Chapter 4: Principles of Exchange-Traded Derivatives Flashcards
How is the price of a future derived?
Price of asset plus the cost of holding the position, e.g. financing
What is the Cost of Carry and what makes it up (4)?
Cost of holding the physical asset until expiry date
finance costs
security costs
storage costs
insurance
What is the fair value of a future?
cash price + cost of carry
If a future cost more than this, it would make more sense to purchase and hold the physical asset
How is the fair value of an equity index future calculated?
As other costs are negligible, only the net finance costs need to be considered
What is the formula for net finance costs for equity index futures?

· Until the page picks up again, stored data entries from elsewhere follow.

Regulon: Fnr regulon
Species: Shewanella baltica OS155
Database: RegPrecise 3
Biological process: Anaerobic metabolism
Effector: Oxygen
Regulator family: CRP
Regulator locus tag: Sbal_2209
Regulog: Fnr - Shewanellaceae
Regulator type: Transcription factor
Size: 92 genes in 31 operons
Method: comparative genomics reconstruction; positions are relative to the first gene's start codon

Regulated operons:
- Sama_0549. Site: TTGATCAAGATCAG at -75 (score 4.3). Genes: Sama_0549 (Sbal_3565): Conserved hypothetical protein.
- ydhD. Site: GTGATGTGAATCAT at -152 (score 4.5). Genes: ydhD (Sbal_1783): Glutaredoxin-related protein.
- mtrD-mtrE-mtrF. Site: TTTACCTAGATCAA at -362 (score 4.2). Genes: mtrD (Sbal_1593): Periplasmic decaheme cytochrome c, MtrD; mtrE (Sbal_1592): Outer membrane protein, MtrE; mtrF (Sbal_1591): Decaheme cytochrome c, MtrF.
- cyaB. Site: TTGATCCAGATCAC at -97 (score 4.6). Genes: cyaB (Sbal_1182): Adenylate cyclase (EC 4.6.1.1).
- hupE. Site: GTGATTGAGATCAA at -82 (score 4.4). Genes: hupE (Sbal_3991): Predicted metal transporter.
- ccoN-ccoO-ccoQ-ccoP-ccoH-ccoI-ccoS-ccoX-fnr. Sites: TTGATCTAGATCAA at -212 (score 5.6); TTGATATTGCTCAA at -169 (score 4.5). Genes: ccoN (Sbal_2201): Cytochrome c oxidase, cbb3-type, subunit CcoN (EC 1.9.3.1); ccoO (Sbal_2202): Cytochrome c oxidase, cbb3-type, subunit CcoO (EC 1.9.3.1); ccoQ (Sbal_2203): Cytochrome c oxidase, cbb3-type, subunit CcoQ (EC 1.9.3.1); ccoP (Sbal_2204): Cytochrome c oxidase, cbb3-type, subunit CcoP (EC 1.9.3.1); ccoH (Sbal_2205): Cytochrome c oxidase, cbb3-type, biogenesis protein CcoH; ccoI (Sbal_2206): Cytochrome c oxidase, maturation protein CcoI; Copper-translocating P-type ATPase (EC 3.6.3.4); ccoS (Sbal_2207): Cytochrome c oxidase, maturation protein CcoS, involved in heme b insertion; ccoX (Sbal_2208): Cytochrome c oxidase, cbb3-type, predicted component; fnr (Sbal_2209): Anaerobic metabolism transcriptional regulator Fnr, Fnr family.
- nrfA. Site: TTGATCTAGCGCAA at -122 (score 5). Genes: nrfA (Sbal_0794): Nitrite reductase, cytochrome c(552) (EC 1.7.2.2).
- fdhD-SO4502. Site: TTGAACTAGATCAT at -183 (score 5). Genes: fdhD (Sbal_4130): Formate dehydrogenase chain D (EC 1.2.1.2); SO4502 (Sbal_4129): Conserved hupothetical protein.
- cydA-cydB-ybgT. Site: TTGATTTGCATCAA at -342 (score 4.9). Genes: cydA (Sbal_2979): Cytochrome d ubiquinol oxidase, subunit I (EC 1.10.3.-); cydB (Sbal_2978): Cytochrome d ubiquinol oxidase, subunit II (EC 1.10.3.-); ybgT (Sbal_2977): Cyd operon protein YbgT.
- coxB-coxA-coxZ-coxC. Site: GTGATCTTGATCAA at -313 (score 4.9). Genes: coxB (Sbal_0154): Cytochrome c oxidase, polypeptide II (EC 1.9.3.1); coxA (Sbal_0153): Cytochrome c oxidase, polypeptide I (EC 1.9.3.1); coxZ (Sbal_0152): Cytochrome c oxidase biogenesis protein, predicted copper delivery; coxC (Sbal_0151): Cytochrome c oxidase, polypeptide III (EC 1.9.3.1).
- uspE. Site: TTGATCTAGAACAA at -72 (score 4.9). Genes: uspE (Sbal_2210): Universal stress protein E.
- ompW. Site: TTGATTTGGATCAA at -103 (score 5.2). Genes: ompW (Sbal_1490): Outer membrane protein W precursor.
- narQ-narP. Site: TTGCGCTAGATCAA at -117 (score 4.9). Genes: narQ (Sbal_0793): Nitrate/nitrite sensor protein NarQ (EC 2.7.3.-); narP (Sbal_0792): Nitrate/nitrite response regulator protein NarP, LuxR family.
- nrfX-nrfB-nrfC-nrfD. Site: GTGATCGTGTTCAA at -93 (score 3.8). Genes: nrfX (Sbal_0180): Nitrite reductase, predicted component; nrfB (Sbal_0181): Nitrite reductase, subunit B; nrfC (Sbal_0182): Nitrite reductase, 4Fe-4S ferredoxin subunit; nrfD (Sbal_0183): Nitrite reductase, cytochrome c subunit.
- uspE. Site: TTGATCTAGAACAA at -72 (score 4.9). Genes: uspE (Sbal_4496): Universal stress protein E.
- bfr2-bfr1. Site: TTGATTTAGATCAA at -44 (score 5.3). Genes: bfr2 (Sbal_0932): Bacterioferritin; bfr1 (Sbal_0933): Bacterioferritin.
- napD-napA-napB. Site: TTGATCCGGATCGA at -146 (score 4.7). Genes: napD (Sbal_3510): Periplasmic nitrate reductase component NapD; napA (Sbal_3511): Periplasmic nitrate reductase precursor (EC 1.7.99.4); napB (Sbal_3512): Nitrate reductase cytochrome c550-type subunit.
- ccoN-ccoO-ccoQ-ccoP-ccoH-ccoI-ccoS-ccoX-fnr. Sites: TTGATCTAGATCAA at -212 (score 5.6); TTGATATTGCTCAA at -169 (score 4.5). Genes: ccoN (Sbal_4487): Cytochrome c oxidase, cbb3-type, subunit CcoN (EC 1.9.3.1); ccoO (Sbal_4488): Cytochrome c oxidase, cbb3-type, subunit CcoO (EC 1.9.3.1); ccoQ (Sbal_4489): Cytochrome c oxidase, cbb3-type, subunit CcoQ (EC 1.9.3.1); ccoP (Sbal_4490): Cytochrome c oxidase, cbb3-type, subunit CcoP (EC 1.9.3.1); ccoH (Sbal_4491): Cytochrome c oxidase, cbb3-type, biogenesis protein CcoH; ccoI (Sbal_4492): Cytochrome c oxidase, maturation protein CcoI; Copper-translocating P-type ATPase (EC 3.6.3.4); ccoS (Sbal_4493): Cytochrome c oxidase, maturation protein CcoS, involved in heme b insertion; ccoX (Sbal_4494): Cytochrome c oxidase, cbb3-type, predicted component; fnr (Sbal_4495): Anaerobic metabolism transcriptional regulator Fnr, Fnr family.
- napE2-napD2-napA2-napB2-napC2. Site: ATGATCTGGATCAA at -171 (score 5.4). Genes: napE2 (Sbal_1908): Periplasmic nitrate reductase component NapE; napD2 (Sbal_1909): Periplasmic nitrate reductase component NapD; napA2 (Sbal_1910): Periplasmic nitrate reductase precursor (EC 1.7.99.4); napB2 (Sbal_1911): Nitrate reductase cytochrome c550-type subunit; napC2 (Sbal_1912): Cytochrome c-type protein NapC.
- lldP-dld. Site: ATGATCTAGATCAT at -177 (score 5.3). Genes: lldP (Sbal_1354): L-lactate permease; dld (Sbal_1353): Predicted lactate dehydrogenase, Fe-S protein, FAD/FMN-containing.
- hmp. Site: TTGATCCAAATTAA at -68 (score 4.2). Genes: hmp (Sbal_1014): Nitric oxide dioxygenase (EC 1.14.12.17).
- hyaA-hyaB-hyaC-hyaD-hyaE-hyaF. Sites: TAGATCTACGTCAT at -163 (score 3.8); TTGATATACATCAA at -103 (score 4.9). Genes: hyaA (Sbal_1889): Ni/Fe-hydrogenase, small chain precursor (EC 1.12.5.1); hyaB (Sbal_1888): Ni/Fe-hydrogenase, large chain (EC 1.12.5.1); hyaC (Sbal_1887): Ni/Fe hydrogenase, cytochrome b subunit (EC 1.12.5.1); hyaD (Sbal_1886): Ni/Fe hydrogenase, maturation protease (EC 1.12.5.1); hyaE (Sbal_1885): Ni/Fe hydrogenase, predicted component (EC 1.12.5.1); hyaF (Sbal_1884): Ni/Fe hydrogenase, metallocenter assembly protein (EC 1.12.5.1).
- aceB-aceA. Site: ATGATTTATATCAT at -256 (score 4.4). Genes: aceB (Sbal_1316): Malate synthase (EC 2.3.3.9); aceA (Sbal_1317): Isocitrate lyase (EC 4.1.3.1).
- nrdD-nrdG. Site: ATGATCTGGATCAT at -122 (score 5.2). Genes: nrdD (Sbal_1665): Ribonucleotide reductase of class III (anaerobic), large subunit (EC 1.17.4.2); nrdG (Sbal_1666): Ribonucleotide reductase of class III (anaerobic), activating protein (EC 1.97.1.4).
- feoA-feoB. Sites: GTGATGTTGATCAC at -272 (score 4); TTGATCTAGGTAAA at -87 (score 4.3). Genes: feoA (Sbal_1594): Ferrous iron transport protein A; feoB (Sbal_1595): Ferrous iron transport protein B.
- SO0579. Site: TTGATGTAAGTCAA at -154 (score 4.5). Genes: SO0579 (Sbal_0539): Predicted serine/threonine protein kinase.
- aer. Site: GTGAGCTTTATCAA at -82 (score 4). Genes: aer (Sbal_1238): Aerotaxis sensor receptor protein.
- frdC1-frdA-frdB. Site: TTAATCTGGATCTA at -79 (score 4.3). Genes: frdC1 (Sbal_3749): Fumarate reductase, cytochrome b subunit; frdA (Sbal_3750): Fumarate reductase, flavoprotein subunit; frdB (Sbal_3751): Fumarate reductase, iron-sulfur protein (EC 1.3.99.1).
- frdC1-frdA-frdB. Site: TTGATCTGGCTCAC at -101 (score 4.6). Genes: frdC1 (Sbal_3936): Fumarate reductase, cytochrome b subunit; frdA (Sbal_3935): Fumarate reductase, flavoprotein subunit; frdB (Sbal_3934): Fumarate reductase, iron-sulfur protein (EC 1.3.99.1).
- moaA-moaC-moaD-moaE-modA-modB-modC. Site: GTGATCTAGGTTAA at -152 (score 3.9). Genes: moaA (Sbal_0284): Molybdenum cofactor biosynthesis protein MoaA; moaC (Sbal_0285): Molybdenum cofactor biosynthesis protein MoaC; moaD (Sbal_0286): Molybdenum cofactor biosynthesis protein D; moaE (Sbal_0287): Molybdenum cofactor biosynthesis protein MoaE; modA (Sbal_0288): Molybdenum ABC transporter, substrate-binding protein (TC 3.A.1.8.1); modB (Sbal_0289): Molybdenum ABC transporter, permease protein (TC 3.A.1.8.1); modC (Sbal_0290): Molybdenum ABC transporter, ATP-binding protein (TC 3.A.1.8.1).
- SO4504-SO4505-SO4506-SO4507-fdhX-fdhA1-fdhB1-fdhC1. Sites: GTGATCTGCCGCAA at -226 (score 4.2); ATGATCTAGTTCAA at -132 (score 4.8). Genes: SO4504 (Sbal_4131): Conserved hypothetical protein; SO4505 (Sbal_4132): Predicted formate dehydrogenase associated protein; SO4506 (Sbal_4133): Predicted iron-sulfur cluster-binding protein; SO4507 (Sbal_4134): Predicted formate dehydrogenase-specific chaperone; fdhX (Sbal_4135): Formate dehydrogenase subunit or accessory protein; fdhA1 (Sbal_4136): Formate dehydrogenase, major subunit (EC 1.2.1.2); fdhB1 (Sbal_4137): Formate dehydrogenase, iron-sulfur subunit (EC 1.2.1.2); fdhC1 (Sbal_4138): Formate dehydrogenase, gamma subunit.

interest - present value of dividends
How does the IASB define the fair value of a future?
The price at which it can be traded between two market participants at any given time
What is a contago?
A market where the net cost of carry to hold the asset to delivery are higher than cash prices
What is backwardation?
Markets where there is a net benefit to holding the asset to delivery, where futures prices are lower then cash prices
When is backwardation most common?
When long term interest rates are higher than short term rates
In commodity markets when there is high demand for immediate delivery
What is convergence in futures?
Cost of carry tends to zero as expiry approaches
This means that cash and futures prices eventually meet
What is basis & its formula?
Measure of the difference between cash and futures prices
Basis = cash price - futures price
What is the basis in contango markets?
Contango is where futures > cash
Thus negative
What is the basis in backwardation markets?
Cash > futures
Thus positive
How does basis differ towards expiry in contango vs backwardation markets?
In contango markets (eg, equity index), the basis strengthens towards
expiry.
In backwardation markets (eg, STIR and bond futures), the basis weakens towards expiry.
What should a trader do if they expect the basis to strengthen?
Buy near dated instrument
Sell far dated instrument
What should a trader do if they expect the basis to weaken?
Sell near dated instrument
Buy far dated instrument
How does the gap differ between contango and backwardation markets for a strengthening basis?
Contago - narrowing gap
Backwardation - widening gap
What is basis risk?
That a future will move differently to that of its underlying asset
What is the only way to eliminate basis risk?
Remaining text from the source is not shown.